Я еще успела удивиться: «Куда я денусь?» — когда все потемнело.

29

— Готова?

Я кивнула:

— Давай.

Кости вспорол себе руку от запястья к локтю, вскрывая вены. Разрез тут же наполнился соблазнительной красной жидкостью. Я сглотнула, подавляя желание вцепиться в его ладонь и втянуть в себя пальцы, а потом и всю руку до локтя. И тут Кости прижал эти окровавленные пальцы к моим губам, дразня меня невероятной сладостью. Я задрожала, но не облизнула и не укусила их. Ты справишься, Кошка. Не сдавайся.

Кости подал мне салфетку:

— Сплюнь, Котенок.

Я сплюнула капли, которые до боли хотелось проглотить.

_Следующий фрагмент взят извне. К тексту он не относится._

Molluscum contagiosum virus subtype 1 MC082L (gene: MC082L)
Homo sapiens, Enrichr library Virus-Host PPI P-HIPSTer 2020

Set type: human proteins that interact, or are predicted to interact, with a virus or viral protein
Resource: http://phipster.org/

Genes (40):
- APP (amyloid beta precursor protein)
- ATM (ATM serine/threonine kinase)
- CD8A (CD8 subunit alpha)
- CDK2 (cyclin dependent kinase 2)
- CSNK2A1 (casein kinase 2 alpha 1)
- DUSP1 (dual specificity phosphatase 1)
- DUSP10 (dual specificity phosphatase 10)
- DUSP13B (dual specificity phosphatase 13B)
- DUSP14 (dual specificity phosphatase 14)
- DUSP15 (dual specificity phosphatase 15)
- DUSP18 (dual specificity phosphatase 18)
- DUSP21 (dual specificity phosphatase 21)
- DUSP28 (dual specificity phosphatase 28)
- DUSP4 (dual specificity phosphatase 4)
- DUSP6 (dual specificity phosphatase 6)
- DUSP7 (dual specificity phosphatase 7)
- DUSP8 (dual specificity phosphatase 8)
- DUSP9 (dual specificity phosphatase 9)
- EGFR (epidermal growth factor receptor)
- GRB2 (growth factor receptor bound protein 2)
- GSK3B (glycogen synthase kinase 3 beta)
- HSPA4 (heat shock protein family A (Hsp70) member 4)
- MAPK14 (mitogen-activated protein kinase 14)
- MAPK3 (mitogen-activated protein kinase 3)
- SFN (stratifin)
- SRC (SRC proto-oncogene, non-receptor tyrosine kinase)
- SSH2 (slingshot protein phosphatase 2)
- SSH3 (slingshot protein phosphatase 3)
- STAT1 (signal transducer and activator of transcription 1)
- STAT3 (signal transducer and activator of transcription 3)
- STYXL1 (serine/threonine/tyrosine interacting like 1)
- STYXL2 (serine/threonine/tyrosine interacting like 2)
- VARS1 (valyl-tRNA synthetase 1)
- VCAM1 (vascular cell adhesion molecule 1)
- YWHAB (tyrosine 3-monooxygenase/tryptophan 5-monooxygenase activation protein beta)
- YWHAE (tyrosine 3-monooxygenase/tryptophan 5-monooxygenase activation protein epsilon)
- YWHAG (tyrosine 3-monooxygenase/tryptophan 5-monooxygenase activation protein gamma)
- YWHAH (tyrosine 3-monooxygenase/tryptophan 5-monooxygenase activation protein eta)
- YWHAQ (tyrosine 3-monooxygenase/tryptophan 5-monooxygenase activation protein theta)
- YWHAZ (tyrosine 3-monooxygenase/tryptophan 5-monooxygenase activation protein zeta)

Не потеряй я этой способности, покрылась бы крупными каплями пота.

— Еще раз.

Кости повторил пытку пять раз, заставляя сплевывать, когда все тело криком кричало, приказывая глотать, и только тогда улыбнулся мне:

— Ты справилась, милая.

— Молодец, Кэт, — поддержал Ниггер.

— Мало сказать, молодец. — Кости поцеловал меня в лоб. — За три дня научиться контролировать жажду — выдающийся подвиг.

— Который час?

— Ровно двенадцать тридцать, — ответил Ниггер.

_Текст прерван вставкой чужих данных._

# GOCC_TRANSFORMING_GROWTH_FACTOR_BETA_COMPLEX

Organism: Mus musculus
Source: MSigDB 2026.2.Mm, GO cellular component

transforming growth factor beta complex

Members (7):
Ltbp1, Ltbp2, Tgfb1, Ltbp4, Ltbp3, Tgfb3, Tgfb2

Exact source: GO:0099126
Pleurotus sapidus: curated Gene Ontology annotations
Source: UniProt-GOA
Evidence codes: IC inferred by curator; IDA direct assay

linoleate 13S-lipoxygenase activity (molecular function, GO:0016165)
- LOX1 (Manganese lipoxygenase): enables, IDA PMID:34033194

linoleic acid metabolic process (biological process, GO:0043651)
- LOX1: involved in, IC PMID:34033194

Меньше шести часов до рассвета. Еще один «побочный эффект» превращения: с восходом солнца я отключалась. Не просто становилась сонливой, как всю жизнь, а вырубалась на полуслове. В каком-то смысле это беспокоило меня даже больше, чем приступы голода. Если драка придется на рассвет, меня поджарят. Я училась оставаться в сознании после восхода. У меня уже получалось несколько минут удержать глаза открытыми, когда все тело превращалось в мокрую тряпку. Постепенно должно пройти, но меня тревожило, сколько понадобится времени. Пока что я и шевельнуться не могла до полудня.

— Хочу погулять, — сказала я. — Поехать куда-нибудь, смотреть на вывески вдоль дороги, разбираться в дорожной карте, пока не ослепну, спрашивать дорогу у каждого встречного. Ой, только сперва принять ванну. В этом подвальном душике вода совсем холодная.

В комнату вошел Менчерес. Едва взглянув ему в лицо, я поняла — случилось что-то ужасное.

— Грегор, да? — спросила я, не дав ему и слова сказать. — Что он сделал?